PROBLEM TO SOLVE — How many lines in the entries below contain the word "that"? Answer with the number and nothing else.

::::::::

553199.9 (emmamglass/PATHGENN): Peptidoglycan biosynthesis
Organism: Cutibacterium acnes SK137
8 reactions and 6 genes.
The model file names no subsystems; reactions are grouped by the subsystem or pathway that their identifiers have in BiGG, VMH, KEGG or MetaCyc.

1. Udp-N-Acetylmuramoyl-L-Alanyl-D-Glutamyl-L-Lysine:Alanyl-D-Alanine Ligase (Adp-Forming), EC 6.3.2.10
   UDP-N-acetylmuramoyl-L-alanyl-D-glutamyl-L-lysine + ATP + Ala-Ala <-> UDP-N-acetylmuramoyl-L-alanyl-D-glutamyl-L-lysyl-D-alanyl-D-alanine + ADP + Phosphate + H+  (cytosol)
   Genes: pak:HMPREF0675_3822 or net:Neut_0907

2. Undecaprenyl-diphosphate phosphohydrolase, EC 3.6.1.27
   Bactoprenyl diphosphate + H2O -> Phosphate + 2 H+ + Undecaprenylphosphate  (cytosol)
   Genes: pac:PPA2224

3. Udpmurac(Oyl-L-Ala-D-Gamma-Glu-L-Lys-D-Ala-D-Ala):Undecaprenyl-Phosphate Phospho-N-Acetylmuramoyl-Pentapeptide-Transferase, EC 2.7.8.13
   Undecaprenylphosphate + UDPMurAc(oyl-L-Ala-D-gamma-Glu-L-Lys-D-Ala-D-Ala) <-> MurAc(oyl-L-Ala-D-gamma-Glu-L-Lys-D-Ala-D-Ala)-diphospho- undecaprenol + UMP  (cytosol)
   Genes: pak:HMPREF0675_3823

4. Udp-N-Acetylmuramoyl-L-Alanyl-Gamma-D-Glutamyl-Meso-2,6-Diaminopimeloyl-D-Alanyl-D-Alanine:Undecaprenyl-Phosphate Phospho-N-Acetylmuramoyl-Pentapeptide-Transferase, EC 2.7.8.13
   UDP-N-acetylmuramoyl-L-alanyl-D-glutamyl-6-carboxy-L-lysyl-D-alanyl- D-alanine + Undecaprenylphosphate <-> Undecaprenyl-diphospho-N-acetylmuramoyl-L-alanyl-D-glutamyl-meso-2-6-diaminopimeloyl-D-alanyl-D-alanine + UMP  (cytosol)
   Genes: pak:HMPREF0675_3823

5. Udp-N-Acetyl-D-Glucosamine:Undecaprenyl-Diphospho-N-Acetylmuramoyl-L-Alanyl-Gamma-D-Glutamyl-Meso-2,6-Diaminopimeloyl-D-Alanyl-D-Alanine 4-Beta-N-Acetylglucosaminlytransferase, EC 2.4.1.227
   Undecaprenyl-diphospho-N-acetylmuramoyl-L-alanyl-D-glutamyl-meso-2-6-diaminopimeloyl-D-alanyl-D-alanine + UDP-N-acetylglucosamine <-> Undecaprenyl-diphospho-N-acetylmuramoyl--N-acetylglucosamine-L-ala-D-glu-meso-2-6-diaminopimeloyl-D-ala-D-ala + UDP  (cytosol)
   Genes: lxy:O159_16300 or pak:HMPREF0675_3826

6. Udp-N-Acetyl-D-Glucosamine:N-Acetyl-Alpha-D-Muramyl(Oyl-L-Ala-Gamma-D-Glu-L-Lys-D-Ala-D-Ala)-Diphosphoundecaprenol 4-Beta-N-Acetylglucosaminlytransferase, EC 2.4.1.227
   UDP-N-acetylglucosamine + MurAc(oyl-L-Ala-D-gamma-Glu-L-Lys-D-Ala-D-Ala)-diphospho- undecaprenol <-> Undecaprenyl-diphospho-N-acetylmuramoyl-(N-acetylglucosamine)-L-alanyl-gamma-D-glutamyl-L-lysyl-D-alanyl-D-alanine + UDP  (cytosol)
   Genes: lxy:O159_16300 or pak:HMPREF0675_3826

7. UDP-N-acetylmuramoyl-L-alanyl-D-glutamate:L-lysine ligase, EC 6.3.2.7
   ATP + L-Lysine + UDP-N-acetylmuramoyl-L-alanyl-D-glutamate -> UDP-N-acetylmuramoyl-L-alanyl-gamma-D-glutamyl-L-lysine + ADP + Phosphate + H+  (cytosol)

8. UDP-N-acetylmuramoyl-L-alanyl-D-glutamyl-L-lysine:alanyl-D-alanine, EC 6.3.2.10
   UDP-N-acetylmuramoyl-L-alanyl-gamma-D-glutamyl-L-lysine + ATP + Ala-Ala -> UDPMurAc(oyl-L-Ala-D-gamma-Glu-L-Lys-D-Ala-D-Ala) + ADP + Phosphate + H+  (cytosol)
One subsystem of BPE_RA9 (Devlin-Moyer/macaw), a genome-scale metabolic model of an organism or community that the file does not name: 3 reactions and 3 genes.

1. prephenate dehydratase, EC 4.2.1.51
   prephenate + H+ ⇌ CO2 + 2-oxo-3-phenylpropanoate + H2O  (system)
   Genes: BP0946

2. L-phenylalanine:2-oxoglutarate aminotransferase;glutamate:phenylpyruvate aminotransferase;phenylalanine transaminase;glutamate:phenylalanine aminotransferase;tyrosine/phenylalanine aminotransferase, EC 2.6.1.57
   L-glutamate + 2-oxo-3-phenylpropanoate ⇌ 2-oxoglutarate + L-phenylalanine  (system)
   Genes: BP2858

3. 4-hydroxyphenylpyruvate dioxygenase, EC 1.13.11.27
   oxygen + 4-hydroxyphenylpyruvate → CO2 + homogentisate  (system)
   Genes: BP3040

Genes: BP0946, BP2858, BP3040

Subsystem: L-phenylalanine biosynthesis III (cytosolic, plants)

::::::::

EXERCISE OUTPUT — 2